• _Directions_: Your answer should be a single number: the count of lines in the entries below that contain "type".

[Dataset items]
**********
Set: BPH-1
Species: Homo sapiens
Database: Harmonizome dataset COSMIC Cell Line Gene CNV Profiles
Description: Human benign prostate hyperplasia; prostate epithelial cells from a 68-year-old man with benign prostate hyperplasia; cells were immortalized with SV-40 large T-antigen; cells were described to express cytokeratins 8, 18, and 19 (but not 14) and to metabolize prostatic androgens. (BRENDA Tissue and Enzyme Source Ontology, BTO_0001323)
Set type: cell line
Association: gene-cell line associations by copy number variation of gene across cell lines
Measurement: copy number variation by microarray

Low copy number (4):
- CFHR3 (complement factor H related 3)
- CFHR1 (complement factor H related 1)
- FFAR3 (free fatty acid receptor 3)
- CES1P1 (carboxylesterase 1 pseudogene 1)
# PMC7997806-41397 2020 194 MOESM2 ESM.xlsx-MAGMA GENE SBP AA-GENE TEAD1

Organism: Homo sapiens
Source: Enrichr library Rummagene transcription factors
Set type: gene sets mined from supplementary tables of open-access papers
Resource: https://rummagene.com/

Genes (950):
A1CF, ABCC1, ABCC4, ABCC6, ABCC8, ABCG1, ABLIM1, ABLIM2, ABR, ACD, ACOT12, ACOXL, ACSL6, ACSS3, ADAM12, ADAMTS12, ADAMTS2, ADAMTS9, ADARB2, ADCY2, ADCY5, ADCY9, ADGB, ADGRA3, ADGRF4,
ADGRG5, ADGRL2, ADGRV1, AEBP2, AGAP1, AGBL4, AGR3, AIFM2, AIG1, AKAP12, AKAP6, ALK, ALPK2, AMPH, ANGPT1, ANGPT4, ANK2, ANK3, ANKFN1, ANKRD26, ANKRD44, ANKRD6, ANKS1B, ANKS3, ANKUB1,
ANO1, ANO2, ANO4, ANXA6, APBA1, APOLD1, ARHGAP15, ARHGAP44, ARHGAP8, ARHGEF10, ARHGEF28, ARHGEF3, ARID3A, ARID5B, ARL15, ASIC2, ASS1, ASTN2, ATF7IP2, ATP10A, ATP2B2, ATP8B1, ATXN1, ATXN7L1, AUTS2,
B4GALNT3, BANK1, BCAS3, BCL2, BCL2L14, BCL9, BCO1, BICD1, BMPER, BNC2, BRINP3, C3, CA10, CA5A, CAB39L, CACHD1, CACNA1A, CACNA1C, CACNA2D1, CACNA2D3, CACNA2D4, CACNB2, CACNB4, CACNG2, CACNG7,
CADPS2, CAMK1D, CAMK2D, CAMKMT, CAMTA1, CAP2, CARMIL1, CASZ1, CATSPERB, CATSPERE, CATSPERT, CCBE1, CCDC148, CCDC170, CCDC178, CCDC3, CCDC91, CCSER1, CD96, CDCA7L, CDH12, CDH13, CDH23, CDH4, CDK15,
CDKAL1, CDR2, CDYL, CDYL2, CELF4, CEP112, CEP128, CEP152, CEPT1, CFHR1, CFHR2, CGNL1, CHD2, CHL1, CHMP3, CHODL, CHRDL2, CHRM2, CHST11, CHURC1-FNTB, CIRSR, CLNK, CLSTN2, CLYBL, CMIP,
CMSS1, CNBD1, CNKSR3, CNTN1, CNTN3, CNTN4, CNTN5, CNTN6, CNTNAP2, COBL, COL13A1, COL14A1, COL22A1, COL23A1, COL25A1, COL28A1, COL4A1, COL4A2, COL4A3, COL5A1, COLEC12, COMMD10, COTL1, CPLX2, CPNE2,
CPNE4, CPNE5, CPPED1, CPVL, CPXM2, CREB5, CRHR1, CRMP1, CROCC, CRYL1, CSGALNACT1, CSMD1, CSMD2, CSMD3, CTBP2, CTCF, CTIF, CTNNA2, CTNNA3, CTNND2, CUBN, CYLD, CYTH3, DAB1, DACT2,
DCC, DCHS2, DCLK2, DENND1A, DENND2B, DGKB, DGKG, DGLUCY, DHCR24, DISC1, DISP1, DISP3, DKK2, DLC1, DLG2, DLGAP1, DLGAP2, DMGDH, DMXL1, DNAAF1, DNAH11, DNAH17, DNAH2, DNAJC6, DNER,
DNM3, DOCK1, DOCK2, DOCK5, DOCK8, DOCK9, DPF3, DPP10, DPP6, DPY19L4, DPYD, DSCAM, DTNA, DTNB, DTWD2, DYNC1I1, DYSF, E2F3, ECT2L, EDAR, EDIL3, EEF2K, EGFR, EGLN3, EIF2B5,
ELK3, ELMO1, EMID1, EMILIN2, EML1, EML6, EMP2, ENKD1, ENOX1, ENTREP2, EPB41L3, EPDR1, EPHA3, EPHA6, EPHB1, EPSTI1, ERBB4, ERC2, ERG, ERGIC1, ESR1, ESRRB, ESRRG, ETV6, EVC,
EVL, EXOC2, EXOC6, EXOC6B, EYA2, F13A1, FAM107B, FAM135B, FAM149A, FAM174B, FAM234A, FAM81A, FARP1, FARS2, FAT3, FBXL17, FBXW7, FECH, FER, FGD5, FGF12, FGF14, FGFR2, FHIT, FHOD3,
FIP1L1, FLT3, FMN1, FMN2, FNBP1, FNDC3B, FNTB, FOXN3, FOXP1, FOXP2, FPGT-TNNI3K, FPR1, FPR2, FPR3, FREM1, FRMD3, FRMD4A, FRMD4B, FRMD6, FSIP1, FTO, FUT8, FXN, GABRA2, GABRA4,
GABRA5, GABRB3, GABRG3, GAD2, GALC, GALNT14, GALNT17, GALNT18, GAREM1, GAS7, GC, GCFC2, GCNT2, GDI2, GFOD1, GLDC, GLI2, GLIS3, GLRA1, GLT1D1, GMDS, GNA14, GNGT1, GOPC, GPC5,
GPC6, GPM6A, GPR39, GPRIN3, GRAMD1B, GRB10, GREB1, GRHL2, GRID1, GRID2, GRIK4, GRIN2B, GRM5, GRM7, GTF2IRD1, HBE1, HDAC9, HDDC2, HECW1, HECW2, HHAT, HOMER1, HPCAL1, HRH3, HS3ST2,
HS3ST4, HSF2BP, ICA1, IGF1R, IGFBP7, INPP4B, INSR, IQGAP2, IQSEC1, IRAG1, IRF8, ITGB2, ITK, ITPR1, ITPR2, JAKMIP1, JAKMIP3, JAZF1, KANK1, KANK4, KAZN, KCNAB1, KCNAB2, KCND3, KCNH1,
KCNH5, KCNIP4, KCNJ6, KCNK10, KCNK13, KCNMA1, KCNQ1, KCNQ3, KCNQ5, KDM2B, KDM4B, KDM4C, KHDRBS3, KIAA0232, KIAA1217, KIAA1549, KIAA1549L, KIF13A, KIF26A, KIF26B, KIF6, KIRREL3, KLF12, KLHL29, KSR1,
KSR2, LAMA1, LAPTM5, LARGE1, LDLRAD3, LDLRAD4, LEPR, LHFPL2, LHFPL3, LHFPL6, LIMS2, LINC02210-CRHR1, LINGO1, LINGO2, LMF1, LMOD3, LMTK1, LMX1A, LNX1, LONRF2, LPAR3, LRMDA, LRP1B, LRRC4C, LRRFIP1,
LRRFIP2, LRRK2, LRRTM4, LSAMP, LTBP1, LUC7L, LYPD6B, LYRM2, MACROD2, MAGI1, MAGI2, MALRD1, MAML3, MAPK10, MARCHF1, MAST2, MAST4, MBP, MCC, MCF2L, MCPH1, MCTP1, MED12L, MED23, MEGF11,
MELTF, MET, MGAM, MGAM2, MGAT5, MGRN1, MICAL3, MIPEP, MMP2, MOB3B, MPPED1, MRPL10, MRPS22, MS4A15, MSR1, MSRA, MTAP, MTG2, MUC16, MUC4, MYO10, MYO16, MYO18B, MYO1D, MYO1E,
MYO3B, MYO5A, MYO5B, MYOCD, MYOM1, MYOM2, MYRFL, MYT1L, NAALADL2, NALCN, NALF1, NAV2, NCALD, NCAM2, NCEH1, NCKAP5, NCMAP, NCOR2, NEBL, NECAB2, NEDD4L, NEDD9, NEK10, NELL1, NETO1,
NFATC2, NFIA, NFIB, NIN, NKAIN2, NKAIN3, NLRC5, NLRP2, NLRP7, NOS1, NOX4, NPAS3, NPFFR1, NPRL3, NR1H4, NR3C2, NRG1, NRG3, NRP2, NRXN1, NRXN3, NT5DC1, NTM, NTN4, NTRK1,
NTRK2, NTRK3, NUGGC, NUTF2, NWD1, NWD2, NXN, NXPH1, NYAP2, OPCML, OSBPL10, OSBPL3, OSBPL6, OSTM1, OTOF, OXR1, P3H2, PACRG, PACSIN1, PAK5, PALLD, PAPPA, PAPPA2, PARD3B, PATJ,
PBX1, PCBP2, PCCA, PCDH15, PCDH7, PCLO, PCSK5, PCSK6, PCSK9, PDE10A, PDE11A, PDE1C, PDE3A, PDE4B, PDE4D, PDE6A, PDE7B, PDGFD, PDLIM5, PDSS2, PDZD2, PEBP4, PFKFB3, PHACTR3, PHLDB2,
PID1, PIP5K1B, PIPOX, PITPNC1, PITX2, PKNOX2, PLA2G4C, PLAUR, PLCB1, PLCG2, PLCH2, PLCL1, PLCXD3, PLD5, PLEKHA6, PLEKHD1, PLSCR5, PLXDC2, PLXNA2, PLXNA4, PLXNC1, PMF1, PMF1-BGLAP, PPFIBP1, PPM1H,
PPM1L, PPP2R2C, PPP4R4, PRDM10, PRDM15, PRDM16, PRICKLE1, PRICKLE2, PRKAG2, PRKCA, PRKCB, PRKCE, PRKCH, PRKCZ, PRKD1, PRKG1, PRKN, PRMT8, PRPSAP1, PSD3, PSKH1, PSMG2, PSMG4, PTH2R, PTPDC1,
PTPN14, PTPRD, PTPRG, PTPRK, PTPRM, PTPRN2, PTPRS, PTPRT, PWWP3A, QRICH2, RAB11FIP3, RAB11FIP4, RAB39A, RAD18, RAD51B, RANBP10, RANBP2, RANBP3L, RAP1GAP2, RAPGEF4, RASA3, RASGEF1C, RASGRF1, RASGRP3, RBFOX1,
RBFOX3, RBM20, RBMS3, RBPJ, RCN1, RCSD1, REEP1, RELN, RETREG1, RGL1, RGMA, RGS12, RGS7, RIGI, RILPL2, RIMBP2, RMND5A, RND3, RNF103, RNF103-CHMP3, RNF213, RNF220, ROBO2, RORA, RPH3A,
RPH3AL, RPS6KA2, RRAGC, RRP1B, RSU1, RTN1, RTN4, RTN4RL1, RUNX1, RUNX2, RXRA, RYR2, RYR3, SAMD12, SAMD4A, SAMD5, SASH1, SCFD2, SCIN, SCMH1, SCN5A, SCUBE1, SDCCAG8, SDK1, SDK2,
SEC14L5, SEC23A, SEMA3A, SEMA5A, SEMA6D, SERINC2, SERINC5, SF3B1, SFMBT2, SGCD, SGCZ, SGK1, SGSM1, SH3GL2, SH3GL3, SH3PXD2A, SH3PXD2B, SHANK2, SHISA6, SHISA9, SHPK, SIDT1, SIPA1L2, SKP2, SLC14A2,
SLC17A8, SLC17A9, SLC1A2, SLC1A3, SLC22A23, SLC24A4, SLC25A21, SLC27A5, SLC2A14, SLC2A3, SLC35F1, SLC35F2, SLC35F4, SLC38A8, SLC39A11, SLC41A1, SLC44A3, SLC45A2, SLC7A8, SLC8A1, SLC9A3, SLCO2B1, SLCO3A1, SLIT1, SLIT3,
SMCHD1, SMOC1, SMYD3, SNRPN, SNTG2, SNURF, SNX29, SNX29P2, SORBS1, SORBS2, SORCS1, SORCS2, SOX5, SOX6, SPAG16, SPATA13, SPIRE1, SPNS3, SPOCK1, SPOCK3, SPTBN1, SRGAP3, SSUH2, ST3GAL1, ST6GALNAC3,
ST6GALNAC5, ST8SIA1, STAB2, STEAP1, STEAP1B, STIM2, STK10, STK32A, STK32B, STK39, STX8, SUGCT, SUMF1, SUSD1, SV2B, SV2C, SVOPL, SYCP2L, SYN3, SYNE1, SYNPR, SYT17, TAFA1, TAFA2, TAFA4,
TAFA5, TBC1D22A, TBC1D4, TBC1D5, TBCA, TCERG1L, TCF4, TCF7L1, TEAD1, TEK, TENM2, TENM3, TENM4, TEX36, TFDP2, TG, TGFBR2, THRB, THSD4, THSD7A, THSD7B, TIAM1, TJP1, TLE2, TLN2,
TMC1, TMEM108, TMEM132B, TMEM132C, TMEM132D, TMEM135, TMEM150C, TMEM156, TMEM179, TMEM232, TMEM45B, TMEM64, TMOD2, TMTC1, TMTC2, TNFRSF10A, TNFRSF10B, TNFRSF10C, TNFRSF10D, TNIK, TNNI3K, TNR, TNS3, TOGARAM2, TOX,
TOX3, TP63, TPD52, TPD52L1, TPK1, TPRG1, TRAPPC9, TRIO, TRPM3, TSHZ2, TSPAN18, TSPAN8, TSPAN9, TTBK1, TTC23, TTC28, TTC5, TTC7B, TUBB3, TUSC3, TXNRD2, ULK4, UMAD1, UMODL1, UNC13C,
UNC5C, UPK3B, USH2A, USP10, UST, UTRN, UVRAG, VAV1, VAV2, VAV3, VEPH1, VPS13B, VRK1, VTI1A, VWC2, VWC2L, WDFY4, WDR49, WDR59, WDR64, WDR72, WNK2, WNT7B, WSCD1, WWOX,
WWP2, WWTR1, XKR4, XYLT1, ZBTB16, ZBTB20, ZBTB7C, ZCCHC14, ZDHHC11, ZDHHC11B, ZFP64, ZFPM2, ZMIZ1, ZNF236, ZNF251, ZNF385B, ZNF423, ZNF521, ZNF582, ZNF880, ZSCAN5A, ZSCAN5B, ZSCAN5C, ZSCAN5DP, ZSWIM9

Study: PMC7997806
**********
• _Solution below_: 2